Report: Florida gets B- for education reform, C- for parental empowerment

studentfirstFlorida earns a C- for policies and program aimed at empowering parents, but that’s good enough for a No. 4 ranking nationally, according to a report card released today by StudentsFirst.

Overall, the state earned a No. 2 rank – and a B- grade – from the report, which looked at progress in three areas: elevating the teaching profession; empowering parents; and spending wisely/governing well. Louisiana came in at No. 1, also with a B- grade. A dozen states earned F’s. StudentsFirst is led by Michelle Rhee.

In the parent category, Florida racked up points for grading public schools and requiring public school parents to be notified when their kids are placed with ineffective teachers. But the group says Florida should require consent from parents whose children are placed with such teachers. It also says Florida should pass a parent trigger bill.

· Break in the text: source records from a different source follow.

Ubiquinone biosynthesis in Torulaspora delbrueckii

Class: Cofactor biosynthesis. Proteins placed by automatic annotation (unreviewed entries).

Member: 2-methoxy-6-polyprenyl-1,4-benzoquinol methylase (EC 2.1.1.201). Genes: TDEL0B00640 (TDEL_0B00640, G8ZNJ9)
  a 2-methoxy-6-(all-trans-polyprenyl)benzene-1,4-diol + S-adenosyl-L-methionine = a 5-methoxy-2-methyl-3-(all-trans-polyprenyl)benzene-1,4-diol + S-adenosyl-L-homocysteine + H(+) [RHEA:28286]
Member: 3-demethylubiquinol 3-O-methyltransferase (EC 2.1.1.64); polyprenyldihydroxybenzoate methyltransferase (EC 2.1.1.114). Genes: TDEL0D05250 (TDEL_0D05250, G8ZU15)
  a 3-demethylubiquinol + S-adenosyl-L-methionine = a ubiquinol + S-adenosyl-L-homocysteine + H(+) [RHEA:44380]
  a 3-demethylubiquinone + S-adenosyl-L-methionine = a ubiquinone + S-adenosyl-L-homocysteine [RHEA:81215]
  a 3,4-dihydroxy-5-(all-trans-polyprenyl)benzoate + S-adenosyl-L-methionine = a 4-hydroxy-3-methoxy-5-(all-trans-polyprenyl)benzoate + S-adenosyl-L-homocysteine + H(+) [RHEA:44452]
Member: 4-hydroxybenzoate polyprenyltransferase (EC 2.5.1.39). Genes: TDEL0A07760 (TDEL_0A07760, G8ZNB4)
  an all-trans-polyprenyl diphosphate + 4-hydroxybenzoate = a 4-hydroxy-3-(all-trans-polyprenyl)benzoate + diphosphate [RHEA:44504]
Member: 3-demethoxyubiquinol 3-hydroxylase (EC 1.14.99.60). Genes: TDEL0D02560 (TDEL_0D02560, G8ZT96)
  a 5-methoxy-2-methyl-3-(all-trans-polyprenyl)benzene-1,4-diol + AH2 + O2 = a 3-demethylubiquinol + A + H2O [RHEA:50908]
Member: 4-hydroxy-3-methoxy-5-polyprenylbenzoate decarboxylase (EC 4.1.1.130). Genes: TDEL0F05350 (TDEL_0F05350, G8ZXK2)
  a 4-hydroxy-3-methoxy-5-(all-trans-polyprenyl)benzoate + H(+) = a 2-methoxy-6-(all-trans-polyprenyl)phenol + CO2 [RHEA:81179]
Member: 4-hydroxy-3-polyprenylbenzoate 5-hydroxylase (EC 1.14.15.45); 2-methoxy-6-polyprenylphenol 4-hydroxylase (EC 1.14.15.46). Genes: TDEL0C05980 (TDEL_0C05980, G8ZSJ5)
  a 4-hydroxy-3-(all-trans-polyprenyl)benzoate + 2 reduced [2Fe-2S]-[ferredoxin] + O2 + 2 H(+) = a 3,4-dihydroxy-5-(all-trans-polyprenyl)benzoate + 2 oxidized [2Fe-2S]-[ferredoxin] + H2O [RHEA:81195]
  a 2-methoxy-6-(all-trans-polyprenyl)phenol + 2 reduced [2Fe-2S]-[ferredoxin] + O2 + 2 H(+) = a 2-methoxy-6-(all-trans-polyprenyl)benzene-1,4-diol + 2 oxidized [2Fe-2S]-[ferredoxin] + H2O [RHEA:81183]
Other members. Genes: TDEL0C01970 (TDEL_0C01970, G8ZRE4)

Among other areas, Florida got dinged a bit for its tax credit scholarship program (which is administered by Step Up For Students, the co-host of this blog). In short, StudentsFirst doesn’t think the program is funded enough or accountable enough, although the report doesn’t spell out how it falls short on the latter.

The program is available to all low-income students – which we think is a good thing – but the report says it should be limited to low-income students in “chronically failing public schools.” The report also says Florida should amend the program to provide a scholarship amount “that is competitive with private school tuition.” The amount this year, $4,335, is far below the amount spent per student in Florida public schools.

With charter schools, the report says Florida should allow other bodies besides school boards to be authorizers (although that involves issues with the state constitution). It also says the state should reform “skimming provisions” that allow school districts to keep up to 5 percent of charter school funding.